**Exercise brief**
Among the lines below, keep only those from the one containing "Complex (EAAT/Glutamate) = complex" through the one containing "Complex (Vglut/Glutamate) = complex", and reproduce them exactly.

**Exercise materials**
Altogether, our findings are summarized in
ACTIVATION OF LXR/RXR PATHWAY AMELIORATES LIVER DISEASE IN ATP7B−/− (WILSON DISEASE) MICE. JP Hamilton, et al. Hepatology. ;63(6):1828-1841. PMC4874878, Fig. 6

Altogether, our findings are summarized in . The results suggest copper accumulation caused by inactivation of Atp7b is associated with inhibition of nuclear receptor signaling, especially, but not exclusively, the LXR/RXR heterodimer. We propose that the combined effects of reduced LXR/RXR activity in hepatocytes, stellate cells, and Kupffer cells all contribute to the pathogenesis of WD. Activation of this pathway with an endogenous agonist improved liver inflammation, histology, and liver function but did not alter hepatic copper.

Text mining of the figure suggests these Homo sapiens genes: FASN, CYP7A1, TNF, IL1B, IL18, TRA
---
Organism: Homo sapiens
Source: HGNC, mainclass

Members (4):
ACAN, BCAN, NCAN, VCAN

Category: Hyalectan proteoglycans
--
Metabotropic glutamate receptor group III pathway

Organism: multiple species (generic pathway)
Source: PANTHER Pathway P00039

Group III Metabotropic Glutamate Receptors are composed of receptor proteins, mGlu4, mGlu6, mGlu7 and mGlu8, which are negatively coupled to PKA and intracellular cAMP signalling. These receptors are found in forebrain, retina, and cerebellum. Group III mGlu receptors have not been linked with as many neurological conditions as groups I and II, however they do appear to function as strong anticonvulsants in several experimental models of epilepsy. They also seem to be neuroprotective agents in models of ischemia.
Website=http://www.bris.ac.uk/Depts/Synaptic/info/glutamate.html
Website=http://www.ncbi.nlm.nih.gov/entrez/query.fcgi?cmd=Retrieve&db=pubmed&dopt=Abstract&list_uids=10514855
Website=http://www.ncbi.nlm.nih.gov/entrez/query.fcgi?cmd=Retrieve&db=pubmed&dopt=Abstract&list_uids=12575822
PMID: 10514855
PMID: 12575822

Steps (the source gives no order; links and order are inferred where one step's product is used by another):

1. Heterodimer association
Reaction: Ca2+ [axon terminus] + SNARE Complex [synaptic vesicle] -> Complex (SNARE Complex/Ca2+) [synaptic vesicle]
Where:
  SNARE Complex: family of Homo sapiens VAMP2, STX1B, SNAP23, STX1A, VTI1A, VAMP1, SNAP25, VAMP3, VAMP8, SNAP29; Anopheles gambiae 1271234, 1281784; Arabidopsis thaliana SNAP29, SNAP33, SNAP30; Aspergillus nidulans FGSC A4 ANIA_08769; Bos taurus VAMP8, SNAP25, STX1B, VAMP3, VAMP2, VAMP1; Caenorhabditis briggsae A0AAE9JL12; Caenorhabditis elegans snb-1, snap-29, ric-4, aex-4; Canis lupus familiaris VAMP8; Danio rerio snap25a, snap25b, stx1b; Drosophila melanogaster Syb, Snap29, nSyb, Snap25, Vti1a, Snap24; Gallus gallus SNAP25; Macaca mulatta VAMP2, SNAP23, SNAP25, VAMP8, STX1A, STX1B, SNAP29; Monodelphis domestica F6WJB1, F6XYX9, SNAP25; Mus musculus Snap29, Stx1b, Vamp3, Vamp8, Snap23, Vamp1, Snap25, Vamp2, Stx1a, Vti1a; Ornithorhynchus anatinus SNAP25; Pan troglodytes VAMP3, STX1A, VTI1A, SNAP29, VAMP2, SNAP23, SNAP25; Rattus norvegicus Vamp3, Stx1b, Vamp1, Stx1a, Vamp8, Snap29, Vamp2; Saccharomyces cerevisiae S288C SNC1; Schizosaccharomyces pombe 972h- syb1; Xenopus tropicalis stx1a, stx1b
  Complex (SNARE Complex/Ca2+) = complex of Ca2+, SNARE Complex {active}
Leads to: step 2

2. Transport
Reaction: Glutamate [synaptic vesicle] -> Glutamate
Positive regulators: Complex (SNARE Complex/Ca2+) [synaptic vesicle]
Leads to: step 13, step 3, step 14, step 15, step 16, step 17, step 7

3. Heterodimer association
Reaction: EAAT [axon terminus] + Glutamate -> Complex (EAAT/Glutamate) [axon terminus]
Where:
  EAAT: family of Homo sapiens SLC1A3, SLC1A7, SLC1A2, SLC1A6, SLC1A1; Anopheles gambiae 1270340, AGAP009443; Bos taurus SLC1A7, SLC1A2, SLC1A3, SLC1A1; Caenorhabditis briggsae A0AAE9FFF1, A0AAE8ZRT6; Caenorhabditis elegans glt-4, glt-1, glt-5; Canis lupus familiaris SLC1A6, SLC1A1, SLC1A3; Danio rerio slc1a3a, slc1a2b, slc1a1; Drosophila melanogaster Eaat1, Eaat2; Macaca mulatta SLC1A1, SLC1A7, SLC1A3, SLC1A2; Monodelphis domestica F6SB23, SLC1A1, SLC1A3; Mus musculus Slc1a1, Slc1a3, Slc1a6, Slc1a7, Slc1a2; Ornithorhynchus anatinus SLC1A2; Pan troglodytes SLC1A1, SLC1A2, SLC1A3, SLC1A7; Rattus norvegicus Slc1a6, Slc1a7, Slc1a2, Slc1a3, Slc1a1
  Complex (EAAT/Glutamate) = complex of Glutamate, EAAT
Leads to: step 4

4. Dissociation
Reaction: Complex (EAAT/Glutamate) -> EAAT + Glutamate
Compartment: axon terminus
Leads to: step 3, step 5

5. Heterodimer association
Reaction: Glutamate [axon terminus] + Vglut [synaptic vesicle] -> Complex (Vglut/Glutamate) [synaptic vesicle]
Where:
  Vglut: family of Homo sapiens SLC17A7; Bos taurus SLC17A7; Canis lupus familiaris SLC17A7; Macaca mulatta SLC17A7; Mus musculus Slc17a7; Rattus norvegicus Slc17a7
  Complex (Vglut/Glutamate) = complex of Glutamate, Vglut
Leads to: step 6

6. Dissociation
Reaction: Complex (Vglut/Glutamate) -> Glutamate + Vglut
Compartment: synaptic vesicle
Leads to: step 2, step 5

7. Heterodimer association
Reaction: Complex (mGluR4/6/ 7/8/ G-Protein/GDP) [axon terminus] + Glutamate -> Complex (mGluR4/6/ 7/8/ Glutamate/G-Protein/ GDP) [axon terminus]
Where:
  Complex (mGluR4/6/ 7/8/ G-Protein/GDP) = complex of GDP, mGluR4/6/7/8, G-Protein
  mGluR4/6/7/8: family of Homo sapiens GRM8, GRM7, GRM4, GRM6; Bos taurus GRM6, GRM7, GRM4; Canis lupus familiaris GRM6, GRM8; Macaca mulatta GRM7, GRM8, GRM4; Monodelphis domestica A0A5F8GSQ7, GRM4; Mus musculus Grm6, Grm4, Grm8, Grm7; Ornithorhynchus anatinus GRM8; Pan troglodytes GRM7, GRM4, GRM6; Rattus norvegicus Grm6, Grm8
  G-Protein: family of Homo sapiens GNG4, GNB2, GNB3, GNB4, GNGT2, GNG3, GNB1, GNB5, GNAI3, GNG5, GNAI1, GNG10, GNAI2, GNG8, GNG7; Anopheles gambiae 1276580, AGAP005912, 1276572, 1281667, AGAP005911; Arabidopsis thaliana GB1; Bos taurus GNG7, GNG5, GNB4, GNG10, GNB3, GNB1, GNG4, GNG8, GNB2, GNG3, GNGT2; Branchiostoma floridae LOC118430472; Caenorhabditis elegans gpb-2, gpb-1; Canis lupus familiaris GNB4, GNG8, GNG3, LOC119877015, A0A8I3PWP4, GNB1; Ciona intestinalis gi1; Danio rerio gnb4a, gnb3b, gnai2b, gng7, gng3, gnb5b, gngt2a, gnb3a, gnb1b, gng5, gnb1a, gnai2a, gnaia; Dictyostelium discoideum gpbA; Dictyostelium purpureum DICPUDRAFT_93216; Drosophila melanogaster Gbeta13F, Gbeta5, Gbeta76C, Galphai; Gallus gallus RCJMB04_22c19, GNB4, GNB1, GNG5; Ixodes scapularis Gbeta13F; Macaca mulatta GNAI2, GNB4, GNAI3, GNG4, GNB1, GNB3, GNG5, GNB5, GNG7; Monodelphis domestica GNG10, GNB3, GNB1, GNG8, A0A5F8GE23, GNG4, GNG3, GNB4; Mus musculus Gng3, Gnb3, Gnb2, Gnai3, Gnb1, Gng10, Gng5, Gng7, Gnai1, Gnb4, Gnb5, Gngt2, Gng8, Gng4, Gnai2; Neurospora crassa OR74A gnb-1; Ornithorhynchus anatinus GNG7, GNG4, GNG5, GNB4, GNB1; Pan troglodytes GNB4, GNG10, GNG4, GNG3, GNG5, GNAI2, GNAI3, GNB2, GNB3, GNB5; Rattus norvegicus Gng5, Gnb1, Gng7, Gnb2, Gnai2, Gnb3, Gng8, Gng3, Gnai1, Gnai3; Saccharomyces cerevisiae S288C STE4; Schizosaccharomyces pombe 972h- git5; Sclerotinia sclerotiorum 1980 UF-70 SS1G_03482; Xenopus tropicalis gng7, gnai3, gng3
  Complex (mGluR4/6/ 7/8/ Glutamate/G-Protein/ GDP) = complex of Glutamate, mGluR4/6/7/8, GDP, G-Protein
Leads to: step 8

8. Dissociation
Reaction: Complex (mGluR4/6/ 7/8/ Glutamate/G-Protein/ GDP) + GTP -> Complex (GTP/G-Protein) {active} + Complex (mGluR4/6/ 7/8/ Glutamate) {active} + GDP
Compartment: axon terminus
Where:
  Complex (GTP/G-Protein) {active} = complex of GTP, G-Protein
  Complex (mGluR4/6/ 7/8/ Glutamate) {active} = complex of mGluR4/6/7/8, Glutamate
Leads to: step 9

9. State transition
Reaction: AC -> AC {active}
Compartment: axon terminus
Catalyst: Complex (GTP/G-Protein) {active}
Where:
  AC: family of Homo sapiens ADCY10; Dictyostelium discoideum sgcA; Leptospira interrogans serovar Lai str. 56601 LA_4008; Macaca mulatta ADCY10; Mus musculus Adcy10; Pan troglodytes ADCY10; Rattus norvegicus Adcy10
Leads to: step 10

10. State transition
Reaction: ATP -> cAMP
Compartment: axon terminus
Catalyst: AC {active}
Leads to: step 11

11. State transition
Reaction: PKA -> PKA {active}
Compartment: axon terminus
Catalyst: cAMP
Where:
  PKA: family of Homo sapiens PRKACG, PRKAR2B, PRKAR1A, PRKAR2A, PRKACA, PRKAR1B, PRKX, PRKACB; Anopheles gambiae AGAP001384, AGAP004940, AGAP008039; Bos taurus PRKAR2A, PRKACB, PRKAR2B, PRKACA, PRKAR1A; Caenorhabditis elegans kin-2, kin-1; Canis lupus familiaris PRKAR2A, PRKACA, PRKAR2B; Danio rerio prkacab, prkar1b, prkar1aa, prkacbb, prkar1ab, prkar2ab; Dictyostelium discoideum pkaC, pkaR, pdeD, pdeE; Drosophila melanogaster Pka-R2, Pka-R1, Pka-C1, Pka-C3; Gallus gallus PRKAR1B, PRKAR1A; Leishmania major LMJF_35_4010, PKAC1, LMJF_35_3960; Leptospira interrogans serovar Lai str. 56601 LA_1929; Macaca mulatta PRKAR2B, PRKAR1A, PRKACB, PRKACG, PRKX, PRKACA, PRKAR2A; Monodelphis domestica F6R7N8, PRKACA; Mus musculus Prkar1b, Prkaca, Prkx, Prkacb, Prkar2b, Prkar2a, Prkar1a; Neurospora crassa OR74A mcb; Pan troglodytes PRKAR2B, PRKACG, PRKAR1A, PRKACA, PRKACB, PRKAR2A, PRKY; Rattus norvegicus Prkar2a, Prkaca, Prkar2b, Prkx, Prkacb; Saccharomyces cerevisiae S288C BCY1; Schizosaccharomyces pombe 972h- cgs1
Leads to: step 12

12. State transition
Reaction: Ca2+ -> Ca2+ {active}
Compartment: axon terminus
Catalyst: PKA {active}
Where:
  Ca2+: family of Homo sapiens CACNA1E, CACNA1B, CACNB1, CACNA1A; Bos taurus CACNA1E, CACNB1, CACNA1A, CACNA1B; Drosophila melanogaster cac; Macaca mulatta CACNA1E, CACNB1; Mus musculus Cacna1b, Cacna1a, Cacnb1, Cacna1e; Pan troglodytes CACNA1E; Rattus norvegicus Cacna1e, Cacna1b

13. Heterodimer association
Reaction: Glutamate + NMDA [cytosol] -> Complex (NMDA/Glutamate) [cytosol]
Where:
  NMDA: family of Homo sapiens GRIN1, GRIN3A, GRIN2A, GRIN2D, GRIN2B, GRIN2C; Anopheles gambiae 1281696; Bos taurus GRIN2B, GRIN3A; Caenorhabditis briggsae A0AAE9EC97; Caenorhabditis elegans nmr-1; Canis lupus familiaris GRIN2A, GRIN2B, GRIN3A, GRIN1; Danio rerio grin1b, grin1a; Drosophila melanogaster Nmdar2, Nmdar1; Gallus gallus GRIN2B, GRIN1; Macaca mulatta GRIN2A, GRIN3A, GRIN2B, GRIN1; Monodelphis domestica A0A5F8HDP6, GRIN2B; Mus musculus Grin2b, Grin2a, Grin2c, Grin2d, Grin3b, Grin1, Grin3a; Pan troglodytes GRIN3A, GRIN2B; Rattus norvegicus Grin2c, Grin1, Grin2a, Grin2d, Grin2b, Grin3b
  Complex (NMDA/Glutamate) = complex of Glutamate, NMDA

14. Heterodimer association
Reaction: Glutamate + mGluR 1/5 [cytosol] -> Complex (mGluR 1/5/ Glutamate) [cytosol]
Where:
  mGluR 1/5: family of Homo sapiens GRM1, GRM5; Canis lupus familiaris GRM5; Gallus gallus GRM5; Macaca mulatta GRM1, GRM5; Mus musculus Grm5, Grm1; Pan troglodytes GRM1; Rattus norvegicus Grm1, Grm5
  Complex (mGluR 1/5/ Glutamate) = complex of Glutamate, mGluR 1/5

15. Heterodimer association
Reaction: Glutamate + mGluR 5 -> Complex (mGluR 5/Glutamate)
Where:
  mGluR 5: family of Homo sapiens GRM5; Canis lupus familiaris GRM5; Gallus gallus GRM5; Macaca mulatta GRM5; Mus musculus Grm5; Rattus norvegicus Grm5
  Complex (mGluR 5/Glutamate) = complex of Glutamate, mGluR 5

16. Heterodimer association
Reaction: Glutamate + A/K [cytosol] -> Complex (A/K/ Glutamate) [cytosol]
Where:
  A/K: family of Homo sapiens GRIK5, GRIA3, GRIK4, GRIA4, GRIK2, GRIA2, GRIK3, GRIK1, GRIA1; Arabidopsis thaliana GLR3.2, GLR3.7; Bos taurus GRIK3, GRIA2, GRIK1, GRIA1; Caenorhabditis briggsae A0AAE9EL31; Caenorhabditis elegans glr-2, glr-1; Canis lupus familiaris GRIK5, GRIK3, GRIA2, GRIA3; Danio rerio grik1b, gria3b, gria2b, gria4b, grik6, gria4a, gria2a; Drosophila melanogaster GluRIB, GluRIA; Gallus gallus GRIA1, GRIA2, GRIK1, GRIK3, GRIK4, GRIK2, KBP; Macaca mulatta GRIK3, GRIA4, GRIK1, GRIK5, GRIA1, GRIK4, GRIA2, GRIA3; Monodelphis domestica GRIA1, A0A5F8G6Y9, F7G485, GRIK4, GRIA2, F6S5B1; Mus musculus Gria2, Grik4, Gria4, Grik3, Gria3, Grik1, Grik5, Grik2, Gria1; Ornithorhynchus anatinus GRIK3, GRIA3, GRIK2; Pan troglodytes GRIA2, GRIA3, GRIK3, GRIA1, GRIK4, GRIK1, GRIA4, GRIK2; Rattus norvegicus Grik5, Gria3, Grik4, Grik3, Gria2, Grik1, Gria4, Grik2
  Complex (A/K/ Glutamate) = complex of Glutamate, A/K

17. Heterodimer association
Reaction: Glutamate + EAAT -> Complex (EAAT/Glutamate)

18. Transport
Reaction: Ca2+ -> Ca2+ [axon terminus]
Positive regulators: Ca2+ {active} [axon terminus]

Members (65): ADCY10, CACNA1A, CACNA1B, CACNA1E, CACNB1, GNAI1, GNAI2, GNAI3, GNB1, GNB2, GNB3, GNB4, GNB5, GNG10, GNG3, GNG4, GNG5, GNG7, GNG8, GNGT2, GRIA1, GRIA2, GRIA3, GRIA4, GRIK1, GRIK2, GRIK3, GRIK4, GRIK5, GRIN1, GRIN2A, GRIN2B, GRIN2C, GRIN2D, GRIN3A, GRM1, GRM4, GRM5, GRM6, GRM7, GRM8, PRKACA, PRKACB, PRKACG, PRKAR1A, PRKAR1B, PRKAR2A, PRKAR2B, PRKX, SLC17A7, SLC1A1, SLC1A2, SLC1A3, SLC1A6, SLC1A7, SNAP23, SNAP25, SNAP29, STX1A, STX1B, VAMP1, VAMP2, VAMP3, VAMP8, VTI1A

**Solution for this problem**
  Complex (EAAT/Glutamate) = complex of Glutamate, EAAT
Leads to: step 4

4. Dissociation
Reaction: Complex (EAAT/Glutamate) -> EAAT + Glutamate
Compartment: axon terminus
Leads to: step 3, step 5

5. Heterodimer association
Reaction: Glutamate [axon terminus] + Vglut [synaptic vesicle] -> Complex (Vglut/Glutamate) [synaptic vesicle]
Where:
  Vglut: family of Homo sapiens SLC17A7; Bos taurus SLC17A7; Canis lupus familiaris SLC17A7; Macaca mulatta SLC17A7; Mus musculus Slc17a7; Rattus norvegicus Slc17a7
  Complex (Vglut/Glutamate) = complex of Glutamate, Vglut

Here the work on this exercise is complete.